A transmitter according to Claim 9, and of a suitable type for RDS systems, wherein the data packets of said same type correspond to the information word adapted to contain the service name of the program (PS).
A receiver of information adapted to repeatedly receive at least data packets of the same type, comprising a receiving means (RX,SD,DD) adapted to physically receive a signal from a transmissive medium and to output at least a corresponding digital signal (DS) including a sequence of data packets of which at least some are said same type, a storage means (RM) adapted to contain received information, a write means (RCP) adapted to extract at least data packets of said same type from said digital signal (DS) and to write at least the informational contents thereof into said storage means (RM), characterized in that said storage means (RM) is adapted to store said received information in such a manner that it can be distinguished by a class associated therewith, and that said write means (RCP) is effective to implement the method as claimed in any of Claims 6 to 8.
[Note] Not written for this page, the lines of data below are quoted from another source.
# N-terminal protein amino acid acetylation

Organism: Drosophila melanogaster
Source: Gene Ontology annotations
Aspect: biological process
Evidence codes: IDA direct assay

The acetylation of the N-terminal amino acid of proteins.

Genes annotated directly (1):
- san (separation anxiety): involved in, IDA PMID:27996020

Further genes annotated to more specific terms (2):
Naa60, Naa80

Identifier: GO:0006474
Parent terms: is a protein acetylation; is a N-terminal protein amino acid modification; is a protein maturation
Child terms with annotated genes: N-terminal peptidyl-aspartic acid acetylation (1); N-terminal peptidyl-methionine acetylation (1); N-terminal peptidyl-glutamic acid acetylation (1)
MXD4 (MAX dimerization protein 4) (part 2 of 3)
Homo sapiens, GTRD 20.06

Method: at least one ChIP-seq meta-cluster of the factor in the promoter, -1000 to +100 bp from the transcription start site

Bound genes, continued:
CDKN2C, LSM14B, ENSG00000253603, DCXR-DT, LRP4-AS1, ATP5PB, PRKCH, JPT2, ENSG00000259687, AC068473.5, TMEM216, LEFTY1, H1-9P, DOLK, ANKUB1, TIGD6, LOC124900476, TYMP, COPS5, MTND5P11, TEAD3, TTC21A, AVPI1, SLC25A40, BOLA3,
SRGAP3, LOC124904642, ERAP1, ENSG00000270761, G6PD, LINC01101, SPTLC2, ENSG00000260526, ATP5MC3, AOX1, ZNF529, ZNF426, LRCH4, CTNNBL1, ENSG00000260537, BUB1, CTBP1-DT, PDGFC, UBL7, ZNF746, POFUT1, BRF1, RMI2, CSRNP2, PPP2CA,
RTEL1-TNFRSF6B, ENSG00000229498, SGMS1, ZNF266, SLC30A5, ENSG00000260285, TNK1, TPCN2, PCSK6, CATSPER2P1, PTGES3, LRP2BP, EEF1A1P45, CYP39A1, ZCCHC8, ATP1A1-AS1, ENSG00000249240, GEMIN5, SEC11A, BMS1P4, GNAQ, TMEM220-AS1, HRH3, ISCA2, MICU2,
AC093904.1, EVA1A, ECPAS, DAZAP1, TKT, LINC02593, ZGPAT, RAMP1, PSMA7, KDSR-DT, FAM162A, MRPS25, GCNT2, AAK1, ENO1, HERPUD1, ENSG00000228327, KLF16, PGS1, SLC37A3, UNG, MIR618, CEP57, EZR, NAA15,
PSME3, AKAP9, ENSG00000282206, IFT88, ADPGK, AF111167.1, AC074032.1, RAD51AP2, LRP10, FNBP1, ANAPC16, FZD9, CASTOR3P, CDC37L1-DT, IPO13, ENSG00000268186, ENSG00000269961, B3GALT9, ZNF554, MIR4512, KCTD14, PCLAF, RBM4, PIBF1, AL157904.1,
MINDY1, AC008406.3, FOXJ3, ERP29, BCKDK, ZNF83, PIP4P2, RBM12B-DT, ENSG00000261884, SIK2, SDHD, DRC4, TBCC, STXBP5, NRSN2, PCBP4, WDFY2, FXN, AC016257.1, DNAJC12, TNIP2, AC010735.2, MAPRE3, TAS1R1, GPI,
UGDH, AC068724.1, SGTA, HSPA1B, ETNK1-DT, LCA5L, BRSK1, B4GALNT1, ENSG00000267852, STARD13, PDHA1, SLC71A1, RNF169, TXNRD2, UBE2V2, ONECUT2, RESP18, ZNF551, CZIB, PRR3, TCF3, BMERB1, CCND1, CAMLG, MTERF3,
CHD2, ROR1, DMKN, AC026202.3, ABTB3, USP19, SNTB2, MRPS23, CCDC138, GNMT, CSHL1, WDR36, ENSG00000262587, RNU6-8, ERRFI1, HEATR5A-DT, C2, CTSB, ITPR3, TRABD2B, PALB2, PFDN6, POTEF, BCAP31, CCDC126,
DCLRE1B, RBFOX2, SLC38A12, TMED7, TCOF1, ENSG00000248101, GLOD4, ATP6V0D1, SLC25A20, EIF2AK4, UQCRC1, CTSH, DNAJC5, NEK10, SIRT2, BMP4, RNF115, COA3, ENSG00000152926, CLIC1, MIR4530, NR1H3, ENSG00000255104, SLC7A6OS, NKAIN4,
MYO15B, GSDMD, LOC107984948, AP2A2, CKAP5, CIAO2A, MEF2A, NCOA2, DHCR24, AC145285.3, DLG4, HAUS5, RGPD8, PPP1CB, B4GALT4, H3C12, CCT2, AC092944.1, UTP11, EPRS1, AGXT, SMARCA4, HS3ST2, FUBP1, C2CD2L,
RPH3A, MGAT1, QRSL1, THAP2, RGMB-AS1, WDR70, AP002433.1, CAPNS1, PLK1, DLK2, PSMA3-AS1, UBE2S, NOL10, RN7SL525P, SNHG8, AC016831.1, KDM7A, MANF, LOC100130612, ENSG00000272931, NEDD8, BOK, PPARGC1B, RIF1, SORBS3,
CNPY4, RALGAPA1, RPL23AP82, PCED1A, KIAA1328, RIOX2, TMEM43, MYO5B, DDX47, NEMP2, PSMD6, NOD1, TIMMDC1, SSNA1, GOSR1, PTP4A2, DHRS4-AS1, CPNE8, LSR, LINC01780, YY1, CRLF3, BCL7C, ENSG00000258620, PRKDC,
PEBP1, ODC1, ISL2, MFF-DT, OSMR, ZNF684, RPRD1A, CLK3, RPL18A, RN7SL1, CNOT10, TRIM44, ZNF32, CARHSP1, RPL36A-HNRNPH2, AC245014.1, TSPAN3, WDR55, ENSG00000244167, ZNF587, FAM120C, ENSG00000260778, CARD19, PTEN, TGFB1,
LSM8, LOC105369885, RASL10B, ZNF557, LINC01128, PCSK4, GADD45GIP1, ABITRAM, CHMP2B, HSF2BP, SPRED1, NSUN5, SLC41A3, G3BP1, GPAT4, PNPLA6, VMA22, STARD9, NLRC5, IMMP2L, HACD3, ENSG00000253720, POM121, CBLN3, HM13-IT1,
RBM45, ZNF446, RAB11FIP3, PEPD, MICB, ENSG00000261071, UMPS, HJURP, NKAP, TMEM203, HSPA4, AC112907.1, NOP58, PLEKHA8, RAB11FIP5, DHRS12, KLF11, ACAT1, MFGE8, ENSG00000279691, PMM1, PROX1, CTU1, RAMAC, HK2-DT,
SEC13, ANKRD36, RPL39, ENSG00000261054, SLC12A6, BTK, NEU1, MNS1, ATAD3B, CCND3, TERF2, LOC124904072, SLC16A1, AC242988.1, LOC124902769, ENSG00000261423, CKAP2L, CATIP, ZNRD2, ENSG00000178882, RAB11A, MARS2, SRP14-DT, ELAC2, DPY19L3,
ST3GAL3, DNAAF10, ENSG00000223473, CHMP1B, RN7SL521P, CDC14B, ENSG00000224579, MRPL24, DCK, AL390294.1, ZNF556, ASNS, FBXO22, LETM1, CDPF1, PGRMC2, CPED1, PRPF19, AC128687.2, LOC105371430, GZF1, GOLIM4, S100A2, ZNF775, TMEM187,
MCL1, RABEP1, PCOLCE2, HIBCH, KDSR, LIPC, AC068987.2, BAHCC1, KDM4C, SLC35A2, CCNB1IP1, TEX14BP, TSPEAR-AS1, SNX24, FUOM, MCEE, RCL1, ZNF180, MICAL1, ANAPC2, RPS12, DUS1L, MED24, PBRM1, AP3M1,
AP3S2, ENSG00000273270, HSPA1L, ENSG00000259738, TOR1AIP1, ST6GAL1, GGH, HSF4, RNASEH1-DT, STK33, LCMT1-AS1, SNAP25-AS1, TTLL11, SLC2A4RG, GUCY1A2, HELQ, DNAAF5, AC103952.1, SPHK1, CDK6, TNKS2-DT, CLCN7, PLXNB1, SEMA6C, RBFA,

A receiver according to Claim 11, and of a suitable type for RDS systems, wherein the data packets of said same type correspond to the information word adapted to contain the service name of the program (PS).
A receiver according to Claim 12, including a display (DIS) and a control means (RCP) connected thereto and adapted to display, either simultaneously or as selected, information contained in data packets of said same type associated with at least two different classes.
A receiver according to Claim 12, including a further storage means (RM) for storing tuning information on pre-selected programs, wherein said further storage means (RM) is adapted to also contain, for each pre-selected program, the service name of the program (PS) associated with at least one given class.
A receiver according to Claim 12, including a further storage means (RM) for storing service names of the program (PS) associated with at least one given class, for programs being transmitted in a predetermined frequency band, and the control means (RCP) connected thereto (RM) and adapted to produce a scanning and selective storage procedure for said band.